Quiero creer que la ignorancia es vencible.
Es una suposición voluntarista la mía, bien intencionada, una muestra de generosidad homologable ante cualquier tribunal a cargo de resolver las cuitas del intelecto.
Pero la apelación a la credulidad en el fuero interno no es suficiente.
Hay que servirse de la mejor de las ayudas, que es la invocada luz del magisterio, patrocinadora de la más evocadora de las liberaciones, para penetrar la atmósfera inquietante del conjunto tenebroso.
Bartholomeus Spranger: Minerva vencedora de la ignorancia (1591).

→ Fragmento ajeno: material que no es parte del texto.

One subsystem of EMBL GEMs Vibrio toranzoniae CECT 7225, a genome-scale metabolic model of Vibrio toranzoniae CECT 7225: 7 reactions and 5 genes.
The model file names no subsystems; reactions are grouped by the subsystem or pathway that their identifiers have in BiGG, VMH, KEGG or MetaCyc.

- H+ + NADPH + O2 + Palmitoyl-CoA (n-C16:0CoA) => 2 H2O + Hexadecenoyl-CoA (n-C16:1CoA) + NADP+ in the cytosol. Palmitoyl CoA desaturase  n C160CoA   n C161CoA (EC 1.14.19.1), encoded by OCU50_RS14620.
- H+ + NADPH + O2 + Stearoyl-CoA (n-C18:0CoA) => 2 H2O + NADP+ + Octadecenoyl-CoA (n-C18:1CoA) in the cytosol. Stearoyl CoA desaturase  n C180CoA   n C181CoA (EC 1.14.19.1), encoded by OCU50_RS14620.
- ATP + 7 CoA + 6 FAD + 6 H2O + 6 NAD+ + Tetradecanoate (n-C14:0) => 7 Acetyl-CoA + AMP + 6 FADH2 + 6 H+ + 6 NADH + Diphosphate in the cytosol. Fatty acid oxidation (tetradecanoate), encoded by fadD and fadE and fadA and fadB.
- H2O + Phosphatidylethanolamine (dihexadecanoyl, n-C16:0) => 2-Acyl-sn-glycero-3-phosphoethanolamine (n-C16:0) + H+ + Hexadecanoate (n-C16:0) in the cytosol. PLIPA1E160 (EC 3.1.1.32), no gene assigned.
- ATP + 8 CoA + 7 FAD + 7 H2O + Hexadecanoate (n-C16:0) + 7 NAD+ => 8 Acetyl-CoA + AMP + 7 FADH2 + 7 H+ + 7 NADH + Diphosphate in the cytosol. Fatty acid oxidation (n-C16:0), encoded by fadD and fadE and fadA and fadB.
- H2O + Phosphatidylethanolamine (dioctadecanoyl, n-C18:0) => 2-Acyl-sn-glycero-3-phosphoethanolamine (n-C18:0) + H+ + Octadecanoate (n-C18:0) in the cytosol. PLIPA1E180 (EC 3.1.1.32), no gene assigned.
- ATP + 9 CoA + 8 FAD + 8 H2O + 8 NAD+ + Octadecanoate (n-C18:0) => 9 Acetyl-CoA + AMP + 8 FADH2 + 8 H+ + 8 NADH + Diphosphate in the cytosol. Fatty acid oxidation (octadecanoate), encoded by fadD and fadE and fadA and fadB.

Genes: OCU50_RS14620, fadD, fadE, fadA, fadB

Subsystem: Fatty Acid Metabolism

La expresiva pugna tiene un sustrato artificioso.
Porque el conflicto es de intereses absolutamente dispares.
El recurso a la alegoría evidencia un proceso largo y arduo, compilado en sucesivas derrotas que cubren los periodos de tiempo en los que se añora la determinada actuación de Atenea sanadora. Es el lamento singular del aquejado por la epidemia de mal crónico.
Nunca faltan enfermos, arraigados a la dolencia, y siempre faltan curadores de buena estirpe, con el porte olímpico, fascinante, con la debida autoridad, sugestiva.
Concluye el dictamen facultativo que la ignorancia es un enemigo implacable hábilmente esquivo a la denuncia; quizá porque quien con ella carga, entre resignación y acomodo, ya ha aceptado servirla, aunque jamás aceptará reconocerlo allende la órbita de los cobros.